Published on December 8th, 2018 | by Sarah Waris0
Pakistan’s debacles in the fourth innings springs up yet again🕓 Reading time: 3 minutes
“However, when the moment to rise to the occasion a final time arrived in the series, all we got in return was a shoddy display of technique and temperament as they ended up conceding an away series win against New Zealand after 49 long years”
Cricket is a funny game. Just when I had gathered around details and was well on route to establish the potential that cricketers from both New Zealand and Pakistan contained, after a neck-to-neck challenge on the first three days of the third Test, the game opened up wider possibilities as we first saw an assured Kane Williamson tackle the low spin on offer with ease and then witnessed the ‘home’ side losing the plot on the last day. Up against newbie Ajaz Patel and debutant Will Somerville, who got a stick at 34 years of age, the Pakistani unit huffed and puffed through their 56.1 overs on the last day, eventually losing all their scalps for 156 runs on Day 5 to lose the match and the series against a team who had turned up in whites for the first time in seven months.
Set an improbable target of 280 for a series-winning triumph against the Black Caps, Pakistan just needed to weather the storm, manage their nerves and get going. However, the innings started on an anti-climactic note as Mohammad Hafeez barely survived the first ball of his last Test innings by playing an outside off delivery away from the body. Trent Boult and Tim Southee kept things tight at the very start, troubling Imam-ul-Haq with pace and constantly changing the angle of the deliveries to Hafeez. It worked as the player was dismissed to a brute of a delivery, which landed around the off-stump before straightening up to knock off the off-stump as the Professor walked back a final time. The dismissal had been cleverly plotted by Southee, who delivered the ball a little wider of the crease after sticking to the outside off-stump line for the first 6 overs.

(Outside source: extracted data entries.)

glutaryl-CoA degradation in Clostridium sp.
Subsystem of Generated by homology with MetaCyc database (JunGeng/Microbiota-D3), a genome-scale metabolic model of Clostridium sp.. It holds 3 reactions and 3 genes.

- 2 acetyl-CoA <=> acetoacetyl-CoA + coenzyme A in the system. acetyl-CoA C-acetyltransferase;acetoacetyl-CoA thiolase;acetyl-CoA acetyltransferase;acetoacetyl-CoA beta-ketothiolase (EC 2.3.1.9), encoded by WP_008400709.1. Rhea 21039; KEGG R00238.
- NAD+ + (S)-3-hydroxybutanoyl-CoA <=> acetoacetyl-CoA + NADH + H+ in the system. (S)-3-hydroxybutyryl-CoA dehydrogenase;hydroxybutyryl-coA dehydrogenase;(S)-3-hydroxybutanoyl-CoA dehydrogeanse (EC 1.1.1.35), encoded by WP_008400711.1. Rhea 30802; KEGG R01975.
- (S)-3-hydroxybutanoyl-CoA <=> crotonyl-CoA + H2O in the system. crotonyl-CoA hydratase;(S)-3-hydroxybutanoyl-CoA hydratase;crotonase;(S)-3-hydroxybutanoyl-CoA hydro-lyase (crotonoyl-CoA-forming);3-hydroxybutyryl-CoA dehydratase (EC 4.2.1.150), encoded by WP_008400710.1. Rhea 26561; KEGG R03026.
52. D-galactose transport in via proton symport
   H+ [extracellular] + Galactose [extracellular] <-> H+ [cytosol] + Galactose [cytosol]
   Genes: 1403542_._3_._peg_._2674

53. cytosine transport in via proton symport
   H+ [extracellular] + Cytosine [extracellular] <-> H+ [cytosol] + Cytosine [cytosol]
   Genes: 1403542_._3_._peg_._2541

54. Na+/malate symporter
   L-Malate [extracellular] + Na+ [extracellular] <-> L-Malate [cytosol] + Na+ [cytosol]
   Genes: 1403542_._3_._peg_._43 or 1403542_._3_._peg_._822

55. a-ketoglutarate/malate translocator, extracellular
   2-Oxoglutarate [cytosol] + L-Malate [extracellular] <-> 2-Oxoglutarate [extracellular] + L-Malate [cytosol]
   Genes: 1403542_._3_._peg_._810

56. Transport of a-ketoglutarate, extracellular, EC 2.A.1.6.-
   2-Oxoglutarate [extracellular] + H+ [extracellular] <-> 2-Oxoglutarate [cytosol] + H+ [cytosol]
   Genes: 1403542_._3_._peg_._43 or 1403542_._3_._peg_._822

57. Maltose permease MAL31, EC 2.A.56.-.-
   H+ [extracellular] + L-Malate [extracellular] <-> H+ [cytosol] + L-Malate [cytosol]
   Genes: 1403542_._3_._peg_._43 or 1403542_._3_._peg_._822

58. Thiamine transporter
   H+ [extracellular] + Thiamin [extracellular] <-> H+ [cytosol] + Thiamin [cytosol]
   Genes: 1403542_._3_._peg_._2541

59. L-lactate reversible transport via proton symport
   H+ [extracellular] + L-Lactate [extracellular] <-> H+ [cytosol] + L-Lactate [cytosol]
   Genes: 1403542_._3_._peg_._1362

60. L-lysine reversible transport via proton symport
   L-Lysine [extracellular] + H+ [extracellular] <-> L-Lysine [cytosol] + H+ [cytosol]
   Genes: 1403542_._3_._peg_._745

61. Glycine betaine transport via ABC system, EC 3.A.1.12.-
   H2O [cytosol] + ATP [cytosol] + BET [extracellular] -> ADP [cytosol] + Phosphate [cytosol] + H+ [cytosol] + BET [cytosol]
   Genes: (1403542_._3_._peg_._289 and 1403542_._3_._peg_._289 and 1403542_._3_._peg_._290) or 1403542_._3_._peg_._290

62. Gly-Try ABC transporters, EC 3.A.1.5.-
   H2O [cytosol] + ATP [cytosol] + Gly-Tyr [extracellular] -> ADP [cytosol] + Phosphate [cytosol] + H+ [cytosol] + Gly-Tyr [cytosol]
   Genes: 1403542_._3_._peg_._928 or 1403542_._3_._peg_._926 or 1403542_._3_._peg_._927 or (1403542_._3_._peg_._16 or 1403542_._3_._peg_._160 or 1403542_._3_._peg_._161 or 1403542_._3_._peg_._2724 or 1403542_._3_._peg_._563 or 1403542_._3_._peg_._72 or 1403542_._3_._peg_._924)

63. ATP phosphohydrolase (ferric-ion-transporting), EC 3.6.3.30, 7.2.2.e
   H2O [cytosol] + ATP [cytosol] + fe3 [extracellular] -> ADP [cytosol] + Phosphate [cytosol] + H+ [cytosol] + fe3 [cytosol]

64. Proton sodium antiport
   H+ [cytosol] + Na+ [extracellular] <-> H+ [extracellular] + Na+ [cytosol]
   Genes: (1403542_._3_._peg_._2140 or 1403542_._3_._peg_._314) or (1403542_._3_._peg_._1940 or 1403542_._3_._peg_._592 or 1403542_._3_._peg_._667) or (1403542_._3_._peg_._1940 or 1403542_._3_._peg_._592 or 1403542_._3_._peg_._667)

65. Nitrate reductase (Menaquinol-8)
   2 H+ [cytosol] + Nitrate [cytosol] + Menaquinol 8 [cytosol] <-> H2O [cytosol] + 2 H+ [extracellular] + Nitrite [cytosol] + Menaquinone 8 [cytosol]
   Genes: 1403542_._3_._peg_._1097 and 1403542_._3_._peg_._1098 and 1403542_._3_._peg_._1099 and 1403542_._3_._peg_._1100

66. manganese transport in via proton symport, EC 2.A.55.-.-
   Mn2+ [extracellular] + H+ [extracellular] -> Mn2+ [cytosol] + H+ [cytosol]
   Genes: 1403542_._3_._peg_._209 or 1403542_._3_._peg_._2239 or 1403542_._3_._peg_._948

67. cobalt transport in/out via permease (no H+)
   Co2+ [cytosol] <-> Co2+ [extracellular]
   Genes: 1403542_._3_._peg_._1664

68. Nitrate reductase (Ubiquinol-8), EC 1.7.99.4
   2 H+ [cytosol] + Nitrate [cytosol] + Ubiquinol-8 [cytosol] -> H2O [cytosol] + 2 H+ [extracellular] + Nitrite [cytosol] + Ubiquinone-8 [cytosol]
   Genes: 1403542_._3_._peg_._1097 and 1403542_._3_._peg_._1098 and 1403542_._3_._peg_._1099 and 1403542_._3_._peg_._1100

69. arsenobetaine transport in via ABC system
   H2O [cytosol] + ATP [cytosol] + ARSENOBETAINE [extracellular] -> ADP [cytosol] + Phosphate [cytosol] + H+ [cytosol] + ARSENOBETAINE [cytosol]
   Genes: 1403542_._3_._peg_._289 and 1403542_._3_._peg_._289 and 1403542_._3_._peg_._290

70. L-methionine S-oxide transport via ABC system
   H2O [cytosol] + ATP [cytosol] + L-Methionine S-oxide [extracellular] -> ADP [cytosol] + Phosphate [cytosol] + H+ [cytosol] + L-Methionine S-oxide [cytosol]
   Genes: (1403542_._3_._peg_._1301 or 1403542_._3_._peg_._1793) and (1403542_._3_._peg_._1302 or 1403542_._3_._peg_._1792)

71. Mercury (Hg+2) ABC transporter
   H2O [cytosol] + ATP [cytosol] + Hg2+ [cytosol] -> ADP [cytosol] + Phosphate [cytosol] + H+ [cytosol] + Hg2+ [extracellular]
   Genes: 1403542_._3_._peg_._2297 or 1403542_._3_._peg_._2502 or 1403542_._3_._peg_._2532

72. oligopeptide-transporting ATPase, EC 3.6.3.23, 3.A.1.5.-
   H2O [cytosol] + ATP [cytosol] + Ala-Leu [extracellular] -> ADP [cytosol] + Phosphate [cytosol] + H+ [cytosol] + Ala-Leu [cytosol]
   Genes: 1403542_._3_._peg_._928 or 1403542_._3_._peg_._926 or 1403542_._3_._peg_._927 or (1403542_._3_._peg_._16 or 1403542_._3_._peg_._160 or 1403542_._3_._peg_._161 or 1403542_._3_._peg_._2724 or 1403542_._3_._peg_._563 or 1403542_._3_._peg_._72 or 1403542_._3_._peg_._924)

73. oligopeptide-transporting ATPase, EC 3.6.3.23
   H2O [cytosol] + ATP [cytosol] + gly-asp-L [extracellular] -> ADP [cytosol] + Phosphate [cytosol] + H+ [cytosol] + gly-asp-L [cytosol]
   Genes: 1403542_._3_._peg_._928 or 1403542_._3_._peg_._926 or 1403542_._3_._peg_._927 or (1403542_._3_._peg_._16 or 1403542_._3_._peg_._160 or 1403542_._3_._peg_._161 or 1403542_._3_._peg_._2724 or 1403542_._3_._peg_._563 or 1403542_._3_._peg_._72 or 1403542_._3_._peg_._924)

At the other end, Imam looked a calm self, smashing back-to-back boundaries off the same bowler – the first a cut and then a drive past mid-off. However, the arrival of Colin de Grandhomme ruffled up Azhar Ali, who was seen edging his deliveries, and was eventually out in a similar fashion – edging an outswinger for an easy catch to the keeper.
Haris Sohail had a sedate start, scoring 2 off 21 deliveries before unleashing himself with a smashing six that sailed over long-on. However, he was unable to withstand the change in speed, line, length and spin by Somerville. After facing a ball 90.8kph that spun only 3 degrees, the bowler slowed down the ball, bowling at 76.1kmph with a spin of 8.3 degrees. The very next ball, Asad Shafiq was out after tickling a delivery that turned down leg to reduce the side to 43 for 4.
After two more boundaries, Imam was back in the hut too, as Pakistan were left tottering. The country just has a fourth innings average of 20.1 – the worst among all teams – since 2017 and the Kiwi spinners extracted this weakness to their advantage. Patel was extracting turn up to 5 degrees in the game, while Somerville was constantly varying his length on a track that had started to break down like chalk even before Williamson had walked out to bat.
Though Sarfaraz and Babar Azam tried to rebuild the innings together, stitching together a 43-run stand and took the attack to the rivals, Somerville soon dismissed the Pakistan skipper with a quicker delivery. He had tried to look positive and played with ‘intent’ – a term largely being misused in the cricketing world – attacking in 34% of his shots but the genius of the spinner and his own hubris wherein he misjudged the length led to his downfall. A 33-run partnership between Bilal Asif and Azam ignited hopes of a strong comeback but once the latter was dismissed – out to a slow, short and wide ball from Patel, the writing was well on the wall.
The down-slide, after Williamson and Henry Nicolls’ hundreds was not only disappointing but also highlighted once again the phases on unpredictability that the side gets seeped in to. Up against a menacing Yasir Shah, the two Kiwi stars had dished out an array of shots to eventually tire out the premier star and much was expected from the Pakistani unit once they walked out to bat.
However, when the moment to rise to the occasion a final time arrived in the series, all we got in return was a shoddy display of technique and temperament as they ended up conceding an away series win against New Zealand after 49 long years.